The 2001 Doha Declaration clarified the scope of TRIPS, emphasizing that patent regulations should not prevent drug access during public health crises. It also allowed compulsory licensing, or the production of patented products or processes without the consent of the patent owner.

One notable example of national patent law in practice after TRIPS is Novartis’ anticancer drug imatinib (Glivec or Gleevec). In 2013, India’s Supreme Court denied Novartis’s patent application for Glivec for obviousness, meaning both experts or the general public could arrive at the invention themselves without requiring much skill or thought. The issue centered on whether new forms of known substances, in this case a crystalline form of imatinib, were too obvious to be patentable. At the time, Glivec had already been patented in 40 other countries. As a result of India’s landmark ruling, the price of Glivec dropped from 150,000 INR (about US$2,200) to 6,000 INR ($88) for one month of treatment.

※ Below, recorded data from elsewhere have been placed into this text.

Possible Homo sapiens genes, matched automatically to the figure's text: SFRP4, DKK1, RSPO1, LRP6, LRP5, APC, CTNNB1

Caption: Schematic illustration of potential canonical WNT signaling pathway- Resting state (a): SFRP4 binds free WNT molecules in the extracellular space and DKK binds the LRP co-receptor. GSK3b phosphorylates CTNNB1 and causes ubiquitination and proteosomal degradation. In the nucleus transcription repressor Groucho protein family (TLE) supresses members of the TCF/LEF transcription factor family and inhibits Wnt target gene transcription. Activated state (b): A WNT ligand binds a FZD receptor/LRP co-receptor complex. As a result CTNNB1 breaks from the APC/AXIN/GSK3b destruction complex in an unphosphorylated state. RSPO1 binds DKK to repress inhibition. CTNNB1 translocates to the nucleus in an unphosphorylated form. It binds LEF/TCF transcription factor to regulate target gene expression. Abbreviations: APC adenomatous polyposis coli, CTNNB1 b-catenin, DKK dickkopf, Dsh Disheveled, FZD frizzled, GSK3b glycogen synthase kinase 3b, LRP low density lipoprotein receptor-related protein, RSPO1 r-spondin 1, SFRP4 secreted frizzled-related protein 4
Paper: The role of Wnt signaling members in the uterus and embryo during pre-implantation and implantation. Filiz Tepekoy, et al. J Assist Reprod Genet. 2015 Mar;32(3):337-346. PMC4363231, F1
Pathway figure: Potential canonical WNT signaling pathway- Resting state (a): SFRP4 binds free WNT molecules in the extracellular space and DKK binds the LRP co-receptor
Caption: Genome-based pathway prediction for PS degradation in Exiguobacterium sp. RIT 594. (a) PS is presumably depolymerized to styrene and then metabolized via phenylacetic acid (PAA). The initial steps are unknown (question marks) and the genes corresponding to the enzyme activities predicted from the genome annotations are shown in bold italics. (b) The paa gene cluster showing the arrangement of genes and the location in the genome (114,849–125,256 nt). * = alternate start at 114,872 nt. paa1 = phenylacetate-CoA ligase, paa2 = 1,2-phenylacetyl-CoA epoxidase subunit A, paa3 = 1,2-phenylacetyl-CoA epoxidase subunit B (paaH), paa4 = phenylacetate-CoA oxygenase subunit (paaI), paa5 = phenylacetate-CoA oxygenase subunit (paaJ), paa6 = EthD family reductase, paa7 = enoyl-CoA hydratase, paa8 = aldehyde dehydrogenase, paa9 = 3-hydroxyacyl-CoA dehydrogenase, paa10 = acetyl-CoA C-acyltransferase, paa11 = enoyl-CoA hydratase, and paa12 = paa degradation operon negative regulatory protein (paaX). The thioesterase is located separately at 114,128–114,523 nt. The gene names in parentheses indicate the nomenclature used for E. coli K12. The enzymes for styrene epoxide/phenylethanol generation and oxidation to phenylacetaldehyde are missing (indicated by “?”).
Paper: Polystyrene Degradation by Exiguobacterium sp. RIT 594: Preliminary Evidence for a Pathway Containing an Atypical Oxygenase. Anutthaman Parthasarathy, et al. Microorganisms. 2022 Aug;10(8):1619. PMC9416434, F7
Pathway figure: Polystyrene Degradation by Exiguobacterium sp. RIT 594: Preliminary Evidence for a Pathway Containing an Atypical Oxygenase
Regulon: melR regulon
Species: Escherichia coli K-12 MG1655
Database: CoryneRegNet 7
Regulator gene: b4118, DNA-binding transcriptional dual regulator MelR

Targets with both effects (3):
Operon starting at b4119
  - melA (b4119), alpha-galactosidase: site ATCTGAGTTTATGGGAAT, experimental (RegulonDB); site CTCTGCTTTTCAGGTAAT and ATTCCCATAAACTCAGAT and TCAACCTGGAAGCCGGAG, experimental (RegulonDB); site TTTCCTGGAATATCAGAA, experimental (RegulonDB)
  - melB (b4120), melibiose:H(+)/Na(+)/Li(+) symporter: experimental (RegulonDB)
- melR (b4118), DNA-binding transcriptional dual regulator MelR: site CTCCGGCTTCCAGGTTGA, experimental (RegulonDB); site TTCTGATATTCCAGGAAA and ATTACCTGAAAAGCAGAG and ATCTGAGTTTATGGGAAT and ATTCCCATAAACTCAGAT, experimental (RegulonDB)
MNXR207077: reaction in the MetaNetX namespace

Reaction: Valyl-Tryptophanyl-Phenylalanine + 2 H2O = L-valine + L-tryptophan + L-phenylalanine
Mass and charge balanced.
Compounds:
- Valyl-Tryptophanyl-Phenylalanine (MNXM1560799; vmhM:valtrpphe), C25H30N4O4, charge 0, SMILES CC(C)C(N)C(O)=NC(CC1=CNC2=CC=CC=C12)C(O)=NC(CC1=CC=CC=C1)C(=O)O
- H2O (WATER; mnx:WATER), H2O, charge 0, SMILES [H]O[H]
- L-valine (MNXM199; chebi:57762), C5H11NO2, charge 0, SMILES CC(C)[C@H]([NH3+])C(=O)[O-]
- L-tryptophan (MNXM741553; chebi:57912), C11H12N2O2, charge 0, SMILES [NH3+][C@@H](CC1=CNC2=C1C=CC=C2)C(=O)[O-]
- L-phenylalanine (MNXM741664; chebi:58095), C9H11NO2, charge 0, SMILES [NH3+][C@@H](CC1=CC=CC=C1)C(=O)[O-]

The same reaction in each source database:
- VMH VALTRPPHEr: 2 Water + Valyl-Tryptophanyl-Phenylalanine => L-tryptophan + L-phenylalanine + L-valine
Caption: A VOSviewer analysis of key terms related to TCM and the cGAS-STING signaling pathway underscores their significance as prominent and actively explored research areas. Created with VOSviewer
Paper: Progress of cGAS-STING signaling pathway-based modulation of immune response by traditional Chinese medicine in clinical diseases. Hui Zhi, et al. Front Immunol. 2024;15(NA). PMC11683013, F1
Pathway figure: VOSviewer analysis of key terms related to TCM and the cGAS-STING signaling pathway underscores their significance as prominent and actively explored research areas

Although TRIPS seeks to balance incentives for innovation with access to patented technologies, issues with patents still remain. Drug cocktails, for example, can contain multiple patented compounds, each of which can be owned by different companies. Overlapping patent rights can create a “patent thicket” that blocks commercialization. Treatments for chronic conditions that require a stable and inexpensive supply of generics also pose a challenge, as the cost burden of long-term use of patented drugs is often unaffordable for patients in low- and middle-income countries.

One solution to these drug access issues is patent pools. In contrast to the currently decentralized licensing market, where each technology owner negotiates separately with each potential licensee, a patent pool provides a “one-stop shop” where licensees can get the rights for multiple patents at the same time. This can reduce transaction costs, royalty stacking and hold-up problems in drug commercialization.